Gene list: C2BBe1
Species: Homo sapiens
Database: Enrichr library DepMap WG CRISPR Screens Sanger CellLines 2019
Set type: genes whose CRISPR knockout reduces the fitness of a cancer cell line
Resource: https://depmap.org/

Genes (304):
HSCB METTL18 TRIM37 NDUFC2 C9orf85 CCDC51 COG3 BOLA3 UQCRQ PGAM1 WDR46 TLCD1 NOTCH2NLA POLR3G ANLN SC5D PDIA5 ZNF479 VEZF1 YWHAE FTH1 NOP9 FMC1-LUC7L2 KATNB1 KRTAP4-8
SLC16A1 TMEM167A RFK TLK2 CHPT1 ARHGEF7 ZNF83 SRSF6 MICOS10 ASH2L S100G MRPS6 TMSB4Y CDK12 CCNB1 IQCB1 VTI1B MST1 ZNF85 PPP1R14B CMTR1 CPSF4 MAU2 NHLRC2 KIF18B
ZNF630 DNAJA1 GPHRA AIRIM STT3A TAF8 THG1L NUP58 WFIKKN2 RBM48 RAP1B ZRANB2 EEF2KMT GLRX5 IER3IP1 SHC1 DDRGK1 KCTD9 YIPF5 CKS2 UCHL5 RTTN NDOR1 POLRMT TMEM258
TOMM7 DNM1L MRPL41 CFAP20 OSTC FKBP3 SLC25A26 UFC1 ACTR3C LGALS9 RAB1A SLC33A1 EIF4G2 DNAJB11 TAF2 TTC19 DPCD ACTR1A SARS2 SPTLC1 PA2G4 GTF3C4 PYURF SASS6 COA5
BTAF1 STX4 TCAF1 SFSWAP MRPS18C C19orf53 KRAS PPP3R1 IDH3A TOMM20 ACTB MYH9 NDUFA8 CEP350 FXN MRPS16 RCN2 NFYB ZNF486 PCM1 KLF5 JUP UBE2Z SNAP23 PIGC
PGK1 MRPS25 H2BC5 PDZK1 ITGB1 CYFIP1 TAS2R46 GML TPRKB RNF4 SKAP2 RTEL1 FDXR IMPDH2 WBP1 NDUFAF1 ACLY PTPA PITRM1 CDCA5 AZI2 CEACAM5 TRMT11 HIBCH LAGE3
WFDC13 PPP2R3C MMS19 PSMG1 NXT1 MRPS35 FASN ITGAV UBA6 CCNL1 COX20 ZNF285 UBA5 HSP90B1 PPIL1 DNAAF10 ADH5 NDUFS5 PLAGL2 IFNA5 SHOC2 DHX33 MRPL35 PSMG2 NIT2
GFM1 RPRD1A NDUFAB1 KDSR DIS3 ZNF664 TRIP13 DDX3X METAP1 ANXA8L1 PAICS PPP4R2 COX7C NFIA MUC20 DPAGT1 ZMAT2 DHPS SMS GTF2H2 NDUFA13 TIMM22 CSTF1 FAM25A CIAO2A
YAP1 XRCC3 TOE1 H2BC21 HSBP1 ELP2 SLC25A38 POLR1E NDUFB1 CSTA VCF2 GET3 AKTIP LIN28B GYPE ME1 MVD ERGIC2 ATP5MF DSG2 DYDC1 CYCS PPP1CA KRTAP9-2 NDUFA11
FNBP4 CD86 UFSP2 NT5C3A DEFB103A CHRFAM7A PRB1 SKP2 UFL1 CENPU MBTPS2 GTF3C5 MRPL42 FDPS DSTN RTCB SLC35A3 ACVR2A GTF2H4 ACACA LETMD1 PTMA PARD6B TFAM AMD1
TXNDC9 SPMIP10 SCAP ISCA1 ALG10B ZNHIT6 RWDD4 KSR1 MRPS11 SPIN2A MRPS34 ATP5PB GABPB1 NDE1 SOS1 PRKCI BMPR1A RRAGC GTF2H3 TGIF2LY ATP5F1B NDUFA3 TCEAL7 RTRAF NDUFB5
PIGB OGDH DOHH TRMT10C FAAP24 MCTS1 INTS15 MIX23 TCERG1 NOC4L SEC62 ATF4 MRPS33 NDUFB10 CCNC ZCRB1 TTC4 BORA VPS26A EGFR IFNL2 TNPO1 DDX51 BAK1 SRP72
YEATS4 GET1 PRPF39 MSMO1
========================================
◆ Exercise directions ◆
Repeat each record in full; every line must match exactly.

◆ Expected answer ◆
Gene list: C2BBe1
Species: Homo sapiens
Database: Enrichr library DepMap WG CRISPR Screens Sanger CellLines 2019
Set type: genes whose CRISPR knockout reduces the fitness of a cancer cell line
Resource: https://depmap.org/

Genes (304):
HSCB METTL18 TRIM37 NDUFC2 C9orf85 CCDC51 COG3 BOLA3 UQCRQ PGAM1 WDR46 TLCD1 NOTCH2NLA POLR3G ANLN SC5D PDIA5 ZNF479 VEZF1 YWHAE FTH1 NOP9 FMC1-LUC7L2 KATNB1 KRTAP4-8
SLC16A1 TMEM167A RFK TLK2 CHPT1 ARHGEF7 ZNF83 SRSF6 MICOS10 ASH2L S100G MRPS6 TMSB4Y CDK12 CCNB1 IQCB1 VTI1B MST1 ZNF85 PPP1R14B CMTR1 CPSF4 MAU2 NHLRC2 KIF18B
ZNF630 DNAJA1 GPHRA AIRIM STT3A TAF8 THG1L NUP58 WFIKKN2 RBM48 RAP1B ZRANB2 EEF2KMT GLRX5 IER3IP1 SHC1 DDRGK1 KCTD9 YIPF5 CKS2 UCHL5 RTTN NDOR1 POLRMT TMEM258
TOMM7 DNM1L MRPL41 CFAP20 OSTC FKBP3 SLC25A26 UFC1 ACTR3C LGALS9 RAB1A SLC33A1 EIF4G2 DNAJB11 TAF2 TTC19 DPCD ACTR1A SARS2 SPTLC1 PA2G4 GTF3C4 PYURF SASS6 COA5
BTAF1 STX4 TCAF1 SFSWAP MRPS18C C19orf53 KRAS PPP3R1 IDH3A TOMM20 ACTB MYH9 NDUFA8 CEP350 FXN MRPS16 RCN2 NFYB ZNF486 PCM1 KLF5 JUP UBE2Z SNAP23 PIGC
PGK1 MRPS25 H2BC5 PDZK1 ITGB1 CYFIP1 TAS2R46 GML TPRKB RNF4 SKAP2 RTEL1 FDXR IMPDH2 WBP1 NDUFAF1 ACLY PTPA PITRM1 CDCA5 AZI2 CEACAM5 TRMT11 HIBCH LAGE3
WFDC13 PPP2R3C MMS19 PSMG1 NXT1 MRPS35 FASN ITGAV UBA6 CCNL1 COX20 ZNF285 UBA5 HSP90B1 PPIL1 DNAAF10 ADH5 NDUFS5 PLAGL2 IFNA5 SHOC2 DHX33 MRPL35 PSMG2 NIT2
GFM1 RPRD1A NDUFAB1 KDSR DIS3 ZNF664 TRIP13 DDX3X METAP1 ANXA8L1 PAICS PPP4R2 COX7C NFIA MUC20 DPAGT1 ZMAT2 DHPS SMS GTF2H2 NDUFA13 TIMM22 CSTF1 FAM25A CIAO2A
YAP1 XRCC3 TOE1 H2BC21 HSBP1 ELP2 SLC25A38 POLR1E NDUFB1 CSTA VCF2 GET3 AKTIP LIN28B GYPE ME1 MVD ERGIC2 ATP5MF DSG2 DYDC1 CYCS PPP1CA KRTAP9-2 NDUFA11
FNBP4 CD86 UFSP2 NT5C3A DEFB103A CHRFAM7A PRB1 SKP2 UFL1 CENPU MBTPS2 GTF3C5 MRPL42 FDPS DSTN RTCB SLC35A3 ACVR2A GTF2H4 ACACA LETMD1 PTMA PARD6B TFAM AMD1
TXNDC9 SPMIP10 SCAP ISCA1 ALG10B ZNHIT6 RWDD4 KSR1 MRPS11 SPIN2A MRPS34 ATP5PB GABPB1 NDE1 SOS1 PRKCI BMPR1A RRAGC GTF2H3 TGIF2LY ATP5F1B NDUFA3 TCEAL7 RTRAF NDUFB5
PIGB OGDH DOHH TRMT10C FAAP24 MCTS1 INTS15 MIX23 TCERG1 NOC4L SEC62 ATF4 MRPS33 NDUFB10 CCNC ZCRB1 TTC4 BORA VPS26A EGFR IFNL2 TNPO1 DDX51 BAK1 SRP72
YEATS4 GET1 PRPF39 MSMO1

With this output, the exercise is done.